## Recorded information

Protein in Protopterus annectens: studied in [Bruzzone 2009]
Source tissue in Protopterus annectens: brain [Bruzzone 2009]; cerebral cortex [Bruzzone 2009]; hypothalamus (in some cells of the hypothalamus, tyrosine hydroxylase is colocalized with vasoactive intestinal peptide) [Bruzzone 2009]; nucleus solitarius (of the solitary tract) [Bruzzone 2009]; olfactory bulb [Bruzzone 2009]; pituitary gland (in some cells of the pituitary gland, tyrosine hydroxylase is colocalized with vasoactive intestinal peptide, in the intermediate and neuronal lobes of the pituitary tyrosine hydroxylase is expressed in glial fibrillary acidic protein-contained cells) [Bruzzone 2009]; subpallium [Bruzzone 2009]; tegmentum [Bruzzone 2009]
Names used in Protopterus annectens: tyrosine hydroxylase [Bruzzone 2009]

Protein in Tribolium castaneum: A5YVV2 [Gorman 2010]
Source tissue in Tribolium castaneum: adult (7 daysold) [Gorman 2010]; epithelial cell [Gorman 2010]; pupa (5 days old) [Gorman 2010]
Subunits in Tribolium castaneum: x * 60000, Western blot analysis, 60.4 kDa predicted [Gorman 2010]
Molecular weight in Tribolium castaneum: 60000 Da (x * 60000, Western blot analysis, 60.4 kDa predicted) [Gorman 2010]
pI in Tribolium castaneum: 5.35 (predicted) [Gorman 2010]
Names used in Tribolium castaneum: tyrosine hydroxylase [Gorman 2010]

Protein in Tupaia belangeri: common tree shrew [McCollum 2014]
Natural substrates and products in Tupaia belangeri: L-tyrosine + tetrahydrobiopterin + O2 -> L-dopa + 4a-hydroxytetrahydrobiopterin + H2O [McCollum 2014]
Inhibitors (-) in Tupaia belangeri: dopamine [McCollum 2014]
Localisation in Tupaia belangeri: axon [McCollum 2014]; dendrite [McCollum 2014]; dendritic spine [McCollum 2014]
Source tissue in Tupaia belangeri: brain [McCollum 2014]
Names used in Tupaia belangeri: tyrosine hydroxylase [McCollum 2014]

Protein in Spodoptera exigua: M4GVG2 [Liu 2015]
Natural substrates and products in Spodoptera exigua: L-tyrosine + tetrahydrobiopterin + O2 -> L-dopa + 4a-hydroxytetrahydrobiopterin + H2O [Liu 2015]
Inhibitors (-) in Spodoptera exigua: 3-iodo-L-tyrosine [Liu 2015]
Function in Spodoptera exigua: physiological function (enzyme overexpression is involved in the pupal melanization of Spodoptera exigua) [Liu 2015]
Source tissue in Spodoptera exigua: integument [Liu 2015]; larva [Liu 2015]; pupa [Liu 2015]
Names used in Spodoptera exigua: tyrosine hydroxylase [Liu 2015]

## Task directions
Filter the records above, keeping each line that contains the word "tissue".

## Solution to the problem
Source tissue in Protopterus annectens: brain [Bruzzone 2009]; cerebral cortex [Bruzzone 2009]; hypothalamus (in some cells of the hypothalamus, tyrosine hydroxylase is colocalized with vasoactive intestinal peptide) [Bruzzone 2009]; nucleus solitarius (of the solitary tract) [Bruzzone 2009]; olfactory bulb [Bruzzone 2009]; pituitary gland (in some cells of the pituitary gland, tyrosine hydroxylase is colocalized with vasoactive intestinal peptide, in the intermediate and neuronal lobes of the pituitary tyrosine hydroxylase is expressed in glial fibrillary acidic protein-contained cells) [Bruzzone 2009]; subpallium [Bruzzone 2009]; tegmentum [Bruzzone 2009]
Source tissue in Tribolium castaneum: adult (7 daysold) [Gorman 2010]; epithelial cell [Gorman 2010]; pupa (5 days old) [Gorman 2010]
Source tissue in Tupaia belangeri: brain [McCollum 2014]
Source tissue in Spodoptera exigua: integument [Liu 2015]; larva [Liu 2015]; pupa [Liu 2015]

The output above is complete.